The D. E. Shaw Group has written to the Board of Directors of Verisk Analytics to highlight concerns about the long-term underperformance of the firm’s share price, and has called on Verisk to position itself as “a standalone insurance focused business.”
The letter was sent today on behalf of certain investment funds advised by D. E. Shaw & Co., L.P., a member of the D. E. Shaw Group. The funds are shareholders in Verisk with a significant economic position.
“We are seriously concerned about the long-term underperformance of the Company’s share price and have been privately engaging with you for nearly five months in an effort to help the Company focus its business, improve its operations, and enhance its Board and governance,” reads the letter.
In response to these efforts, Verisk has taken some action, including the sale of Verisk Financial Services, declassifying its Board, and the separation of the Chairman and CEO roles.
However, D. E. Shaw feels that these “belated changes” are too reactive and simply do not go far enough in reversing the company’s history of underperformance.
“If Verisk is to reach its full potential and generate significant value for all of its shareholders, further change is necessary,” says the letter.
It goes on to state that with the right set of changes, Verisk’s share price could appreciate by more than 70%, which equates to over $20 billion of value creation for shareholders.
According to D. E. Shaw, the correct changes required at Verisk include “an unequivocal commitment to positioning the Company as a standalone insurance-focused business, a commitment to organic growth acceleration and profit margin expansion within that business, and credible Board oversight.”
The letter argues that Verisk’s market-leading position means it should be able to produce significant organic revenue growth, margin expansion, and a premium valuation, but that it has failed to achieve this and ultimately not delivered on its promise.
The activist investor also accuses Verisk of compounding the underperformance situation by allocating capital to acquire numerous non-core businesses, which they say has served to both distract management and dilute the quality of Verisk’s insurance assets.
“As a result of the Company’s operational underperformance, misguided capital allocation, and suboptimal business configuration, shareholders have endured persistent share price underperformance for a decade,” continues the letter.
In fact, the letter claims that Verisk has underperformed its proxy peer set by almost 400% during the last decade.
D. E. Shaw says that while it is pleased that the company has undertaken some of the steps for which it has been advocating, it’s concerned the Board isn’t doing enough and argues that the most important changes have not been implemented.

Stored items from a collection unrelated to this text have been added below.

D-ribose degradation in Natronosporangium hydrolyticum

Class: Carbohydrate metabolism. Proteins placed by automatic annotation (unreviewed entries).

Sub-pathway: D-ribose 5-phosphate from beta-D-ribopyranose
Step 2 of 2: ribokinase (EC 2.7.1.15). Genes: rbsK (JQS43_11080, A0A895YRX2)
  D-ribose + ATP = D-ribose 5-phosphate + ADP + H(+) [RHEA:13697]
D-ribose degradation in Clostridium perfringens ATCC 13124

Class: Carbohydrate metabolism. Proteins placed by automatic annotation (unreviewed entries).

Sub-pathway: D-ribose 5-phosphate from beta-D-ribopyranose
Step 2 of 2: ribokinase (EC 2.7.1.15). Genes: rbsK (CPF_1884, A0A0H2YV88)
  D-ribose + ATP = D-ribose 5-phosphate + ADP + H(+) [RHEA:13697]
D-ribose degradation in Streptomyces zinciresistens K42

Class: Carbohydrate metabolism. Proteins placed by automatic annotation (unreviewed entries).

Sub-pathway: D-ribose 5-phosphate from beta-D-ribopyranose
Step 1 of 2: D-ribose pyranase (EC 5.4.99.62). Genes: rbsD (SZN_10038, G2G937)
  beta-D-ribopyranose = beta-D-ribofuranose [RHEA:25432]
Step 2 of 2: ribokinase (EC 2.7.1.15). Genes: rbsK (SZN_10043, G2G938), rbsK (SZN_10168, G2G963)
  D-ribose + ATP = D-ribose 5-phosphate + ADP + H(+) [RHEA:13697]
Organism: Roseivivax isoporae LMG 25204. Proteins placed by automatic annotation (unreviewed entries).

Sub-pathway: D-ribose 5-phosphate from beta-D-ribopyranose
Step 1 of 2: D-ribose pyranase (EC 5.4.99.62). Genes: rbsD (RISW2_15355, X7F354)
  beta-D-ribopyranose = beta-D-ribofuranose [RHEA:25432]
Step 2 of 2: ribokinase (EC 2.7.1.15). Genes: rbsK (RISW2_05380, X7F730)
  D-ribose + ATP = D-ribose 5-phosphate + ADP + H(+) [RHEA:13697]

Pathway: D-ribose degradation (carbohydrate metabolism) in Roseivivax isoporae LMG 25204.
D-ribose degradation in Savagea serpentis

Class: Carbohydrate metabolism. Proteins placed by automatic annotation (unreviewed entries).

Sub-pathway: D-ribose 5-phosphate from beta-D-ribopyranose
Step 2 of 2: ribokinase (EC 2.7.1.15). Genes: rbsK (IRY55_07875, A0A8J7KCB8)
  D-ribose + ATP = D-ribose 5-phosphate + ADP + H(+) [RHEA:13697]
Organism: Pontibacter actiniarum. Proteins placed by automatic annotation (unreviewed entries).

Sub-pathway: D-ribose 5-phosphate from beta-D-ribopyranose
Step 2 of 2: ribokinase (EC 2.7.1.15). Genes: rbsK (CA264_03275, A0A1X9YNS4)
  D-ribose + ATP = D-ribose 5-phosphate + ADP + H(+) [RHEA:13697]

Pathway: D-ribose degradation (carbohydrate metabolism) in Pontibacter actiniarum.
Organism: Panagrellus redivivus. Proteins placed by automatic annotation (unreviewed entries).

Sub-pathway: D-ribose 5-phosphate from beta-D-ribopyranose
Step 2 of 2: ribokinase (EC 2.7.1.15). Genes: A0A7E4ZQZ5
  D-ribose + ATP = D-ribose 5-phosphate + ADP + H(+) [RHEA:13697]

Pathway: D-ribose degradation (carbohydrate metabolism) in Panagrellus redivivus.
D-ribose degradation in Sulfitobacter noctilucicola

Class: Carbohydrate metabolism. Proteins placed by automatic annotation (unreviewed entries).

Sub-pathway: D-ribose 5-phosphate from beta-D-ribopyranose
Step 2 of 2: ribokinase (EC 2.7.1.15). Genes: rbsK (GGR93_000417, A0A7W6M710)
  D-ribose + ATP = D-ribose 5-phosphate + ADP + H(+) [RHEA:13697]
Organism: Antrihabitans stalactiti. Proteins placed by automatic annotation (unreviewed entries).

Sub-pathway: D-ribose 5-phosphate from beta-D-ribopyranose
Step 2 of 2: ribokinase (EC 2.7.1.15). Genes: rbsK (FGL95_05985, A0A848KAA0)
  D-ribose + ATP = D-ribose 5-phosphate + ADP + H(+) [RHEA:13697]

Pathway: D-ribose degradation (carbohydrate metabolism) in Antrihabitans stalactiti.
D-ribose degradation in Kiloniella spongiae

Class: Carbohydrate metabolism. Proteins placed by automatic annotation (unreviewed entries).

Sub-pathway: D-ribose 5-phosphate from beta-D-ribopyranose
Step 2 of 2: ribokinase (EC 2.7.1.15). Genes: rbsK (WH96_15310, A0A0H2MC01)
  D-ribose + ATP = D-ribose 5-phosphate + ADP + H(+) [RHEA:13697]
D-ribose degradation in Mixia osmundae IAM 14324

Class: Carbohydrate metabolism. Proteins placed by automatic annotation (unreviewed entries).

Sub-pathway: D-ribose 5-phosphate from beta-D-ribopyranose
Step 2 of 2: ribokinase (EC 2.7.1.15). Genes: Mo03829 (E5Q_03829, G7E2X2)
  D-ribose + ATP = D-ribose 5-phosphate + ADP + H(+) [RHEA:13697]
D-ribose degradation in Chelonobacter oris

Class: Carbohydrate metabolism. Proteins placed by automatic annotation (unreviewed entries).

Sub-pathway: D-ribose 5-phosphate from beta-D-ribopyranose
Step 1 of 2: D-ribose pyranase (EC 5.4.99.62). Genes: rbsD (OA57_11500, A0A0A3ANU4)
  beta-D-ribopyranose = beta-D-ribofuranose [RHEA:25432]
Step 2 of 2: ribokinase (EC 2.7.1.15). Genes: rbsK (OA57_11520, A0A0A3AQS1)
  D-ribose + ATP = D-ribose 5-phosphate + ADP + H(+) [RHEA:13697]

Not placed at a step:
Member: deoxyribokinase (EC 2.7.1.229). Genes: deoK (OA57_08600, A0A0A3AL46)
  2-deoxy-D-ribose + ATP = 2-deoxy-D-ribose 5-phosphate + ADP + H(+) [RHEA:30871]
D-ribose degradation in Vibrio navarrensis

Class: Carbohydrate metabolism. Proteins placed by automatic annotation (unreviewed entries).

Sub-pathway: D-ribose 5-phosphate from beta-D-ribopyranose
Step 1 of 2: D-ribose pyranase (EC 5.4.99.62). Genes: rbsD (EA26_12050, A0A099LWF7)
  beta-D-ribopyranose = beta-D-ribofuranose [RHEA:25432]
Step 2 of 2: ribokinase (EC 2.7.1.15). Genes: rbsK (EA26_12030, A0A099MDN3)
  D-ribose + ATP = D-ribose 5-phosphate + ADP + H(+) [RHEA:13697]
Path2Models BMID000000140914: Polycyclic aromatic hydrocarbon degradation
Organism: Xanthomonas albilineans (strain GPE PC73 / CFBP 7063)
2 reactions and 5 genes.
The model assigns no subsystems; reactions are grouped by the KEGG pathway of their KEGG reaction. Arrows are two-way because the pipeline did not curate directions.

reaction | equation | compartment | EC | gene rule | PMID
MNXR4119_i: Protocatechuate:oxygen 3,4-oxidoreductase (decyclizing) | 2 H(+) + 3-carboxy-cis,cis-muconate(3-) ⇌ 3,4-dihydroxybenzoate + dioxygen | intracellular | 1.13.11.3 | XALc_3029 or XALc_3030 or MetaCyc_GJN1_3021_MONOMER or MetaCyc_GJN1_3022_MONOMER | -
MNXR60478_i: R07687 | 2 H(+) + dioxygen + acene + 2 e(-) ⇌ Anthracene-9,10-dihydrodiol | intracellular | 1.14.-.- | XALc_1851 | -

Genes: XALc_3029, XALc_3030, MetaCyc_GJN1_3021_MONOMER, MetaCyc_GJN1_3022_MONOMER, XALc_1851
## Interactions and regulation (reference wiring, genes placed by orthology)
Key: -> activation, -| inhibition, => induced expression, =| repressed expression, --- binding, -+- dissociation, ..> indirect effect, -/- lost interaction, ... state change.
WNT1 group (WNT1, WNT2B, WNT2, WNT4, WNT5B, WNT5A, WNT6, WNT7B, WNT7A, WNT9B, WNT9A, WNT10B, WNT10A, WNT11, WNT16) -> FZD7 group (FZD7, FZD1, FZD2, FZD3, FZD4, FZD8, FZD5, FZD6, FZD10, FZD9)
FZD7 group -> DVL1/DVL2/DVL3
DVL1/DVL2/DVL3 -| GSK3B
the complex of GSK3B + AXIN1/AXIN2 + APC2/APC -| CTNNB1
the complex of PARD6A/PARD6G/PARD6B + PRKCI/PRKCZ + CDC42 + PARD3 --- the complex of MAGI1 + PTEN/129043978 [PTEN]
UBE3A -| the complex of CRB3 + PATJ + PALS1; the complex of MAGI1 + PTEN/129043978 [PTEN]; the complex of SCRIB + DLG1/DLG2/DLG3 + LLGL2/LLGL1
TLR3 -> TICAM1
TICAM1 -> TRAF3
TRAF3 -> the complex of IKBKE + TBK1
the complex of IKBKE + TBK1 -> IRF3
IRF3 => IFNB1
UBE3A -> CTNNB1
CTNNB1 --- TERT
TERT --- TCF7/TCF7L1/TCF7L2
CREBBP/EP300 -> TP53
TADA3 -> TP53
VWF group (VWF, THBS1, THBS3, COMP, THBS4, THBS2, FN1, COL1A1, COL1A2, COL2A1, COL4A2, COL4A1, COL4A5, COL4A6, COL4A4, COL4A3, COL6A1, COL6A2, COL6A3, COL6A5, COL6A6, COL9A3, COL9A1, COL9A2, LAMA1, LAMA2, LAMA3, LAMA5, LAMA4, LAMB1, LAMB2, LAMB3, LAMB4, LAMC1, LAMC2, LAMC3, CHAD, RELN, SPP1, VTN, TNR, TNXB, TNN, TNC, IBSP, 129033974 [COL6A]) -> the complex of ITGA1 group (ITGA1, ITGA2, ITGA2B, ITGA3, ITGA4, ITGA5, ITGA6, ITGA7, ITGA8, ITGA9, ITGA10, ITGA11, ITGAV) + ITGB1 group (ITGB1, ITGB3, ITGB4, ITGB5, ITGB6, ITGB7, ITGB8) + PTK2
TNF -> TNFRSF1A
TRADD -> FADD
FADD -> CASP8
CASP8 -> CASP3
PTK2 -> PXN
PTEN/129043978 [PTEN] -| Phosphatidylinositol-3,4,5-trisphosphate
Phosphatidylinositol-3,4,5-trisphosphate -> AKT1/AKT2/AKT3
AKT1/AKT2/AKT3 -| the complex of TSC1 + TSC2; FOXO1/129036284 [FOXO1]
AKT1/AKT2/AKT3 -| BAD; GSK3B (phosphorylation)
AKT1/AKT2/AKT3 -> IKBKG/CHUK/IKBKB; MDM2 (phosphorylation)
AKT1/AKT2/AKT3 -> VEGFA (indirect effect)
the complex of TSC1 + TSC2 -| RHEB
RHEB -> MTOR
MTOR -> RPS6KB2 group (RPS6KB2, RPS6KB1, 129016554 [RPS6KB], 129016567 [RPS6KB], 129016569 [RPS6KB], 129016996 [RPS6KB], 129017014 [RPS6KB]) (phosphorylation)
MTOR -| EIF4EBP1 (phosphorylation)
IKBKG/CHUK/IKBKB -> NFKB1/RELA (indirect effect)
GSK3B -| CCND1 (phosphorylation)
FOXO1/129036284 [FOXO1] => CDKN1B; CDKN1A
CDKN1A -| the complex of CDK2 + CCNE1/CCNE2
the complex of CDK2 + CCNE1/CCNE2 -> RB1/RBL1/RBL2
RB1/RBL1/RBL2 -+- E2F1
E2F1 => CCNA1/CCNA2; CCNE1/CCNE2
CDKN1B -| the complex of CDK4/CDK6 + CCND1/CCND2/CCND3; the complex of CDK2 + CCNE1/CCNE2
the complex of CDK4/CDK6 + CCND1/CCND2/CCND3 -> RB1/RBL1/RBL2
MDM2 -| TP53
UBE3A -| the complex of TSC1 + TSC2 (phosphorylation)
PPP2CA group (PPP2CA, PPP2CB, PPP2R1B, PPP2R1A, PPP2R2D, PPP2R2C, PPP2R2B, PPP2R2A, PPP2R3C, PPP2R3A, PPP2R5B, PPP2R5C, PPP2R5E, PPP2R5A, PPP2R5D, 129024029 [PPP2R3], 129034158 [PPP2R5]) -| AKT1/AKT2/AKT3
UBE3A -| TP53
TP53 => CDKN1B; CDKN1A
PSMC1 group (PSMC1, 129007726 [PSMC1], 129010066 [PSMC1], 129040997 [PSMC1]) -> RB1/RBL1/RBL2
PDGFRB -> PIK3CD group (PIK3CD, PIK3CB, PIK3CA, PIK3R2, PIK3R1, PIK3R3); GRB2
PIK3CD group -> Phosphatidylinositol-3,4,5-trisphosphate
GRB2 -> SOS2/SOS1
SOS2/SOS1 -> HRAS/KRAS/NRAS
HRAS/KRAS/NRAS -> RAF1
RAF1 -> MAP2K1/MAP2K2 (phosphorylation)
MAP2K1/MAP2K2 -> MAPK3/MAPK1 (phosphorylation)
EGF -> EGFR
EGFR -> GRB2
EGFR => PTGS2
EGFR -> PIK3CD group (indirect effect)
PTGS2 -> Prostaglandin E2
ATP6V1A group (ATP6V1A, ATP6V1B1, ATP6V1B2, ATP6V1C2, ATP6V1C1, ATP6V1D, ATP6V1E1, ATP6V1E2, ATP6V1F, ATP6V1G3, ATP6V1G2, ATP6V1G1, ATP6V1H, TCIRG1, ATP6V0A2, ATP6V0A1, ATP6V0A4, ATP6V0D1, ATP6V0D2, ATP6V0E1, ATP6V0C, ATP6V0B, ATP6AP1, 129009845 [ATPeV1F], 129006085 [ATPeV1G], 129013254 [ATPeV1G], 129033493 [ATPeV1G], 129007271 [ATPeV0E], 129033618 [ATPeV0E], 129040110 [ATPeV0E], 129016773 [ATPeV0C]) -| EGFR
UBE3A -| NFX1
NFX1 =| TERT
HDAC1/HDAC2 -| IRF1
IRF1 => IFNB1
Prostaglandin E2 -> PTGER4
PTGER4 -> GNAS/129021438 [GNAS]
GNAS/129021438 [GNAS] -> 3',5'-Cyclic AMP (indirect effect)
3',5'-Cyclic AMP -> PRKACA/PRKACB/PRKACG
PRKACA/PRKACB/PRKACG -> CREB1 group (CREB1, CREB3L1, CREB3L4, CREB3L3, CREB3L2, CREB3, CREB5)
PRKACA/PRKACB/PRKACG -| BAX (phosphorylation)
CREB1 group => PTGER4
IFNA2 group (IFNA2, IFNA6, IFNA8, IFNA21, IFNB1, 129043459 [IFNA], 129044025 [IFNA], 129044032 [IFNA], 129044045 [IFNA], 129044058 [IFNA], 129044063 [IFNA], 129044064 [IFNA], 129044068 [IFNA], 129044073 [IFNA], 129044074 [IFNA], 129044156 [IFNA]) -> the complex of IFNAR1 + IFNAR2
the complex of IFNAR1 + IFNAR2 -> STAT2
the complex of IFNAR1 + IFNAR2 --- JAK1; TYK2
STAT2 --- STAT1
STAT1 --- STAT2
IRF9 --- the complex of STAT1 + STAT2
the complex of STAT1 + STAT2 => EIF2AK2; MX1/MX2; ISG15
JAG1 -> NOTCH1 group (NOTCH1, NOTCH2, NOTCH3, NOTCH4)
RFNG/MFNG/LFNG -| NOTCH1 group
the complex of NFX1 + PSEN1 => NOTCH1 group (indirect effect)
the complex of NOTCH1 group + RBPJL/RBPJ => HES1 group (HES1, HES2, HES7, HES6, HES5); HEY2/HEYL/HEY1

As a result, the letter says that further change is needed at Verisk, and says that if the Board is serious about addressing the performance gap, “it must act urgently to transform Verisk into a new and improved standalone insurance data business with enhanced financial performance and credible governance and oversight.”
Ultimately, the letter notes three changes that Verisk should enact immediately: Commit publicly to becoming a pure-play insurance data company; Form an Operations Review Committee of the Board to pursue a “no stone unturned” review of Verisk’s insurance business; and enhance the Board with shareholder input.
On the first point, the letter claims that making this switch to a pure-play insurance-focused business could help restore Verisk’s premium valuation versus its peers and lead to a more than 25% rise in its valuation multiple.
At the same time, a complete review of the company’s insurance business would, according to the investors, create significant cost optimisation and organic revenue growth initiatives that could more than double the firm’s earnings per share by 2025.
On the final point, the letter notes plans by Verisk to announce the addition of new Board directors, but adds that self-refreshment is not enough to build confidence among shareholders. As a result, D. E. Shaw is calling for the addition of outside and independent candidates for the Board who have substantial insurance, information services and turnaround experience.
“We welcome the modest reforms implemented by the Board following our engagement, but the Board has not gone far enough. The Company has underperformed for a decade because of operational missteps, poor capital allocation, a misguided diversification strategy, and lack of sufficient oversight and the Board should fully embrace the value creation plan outlined in this letter to maximize value for all of Verisk’s shareholders,” concludes the letter.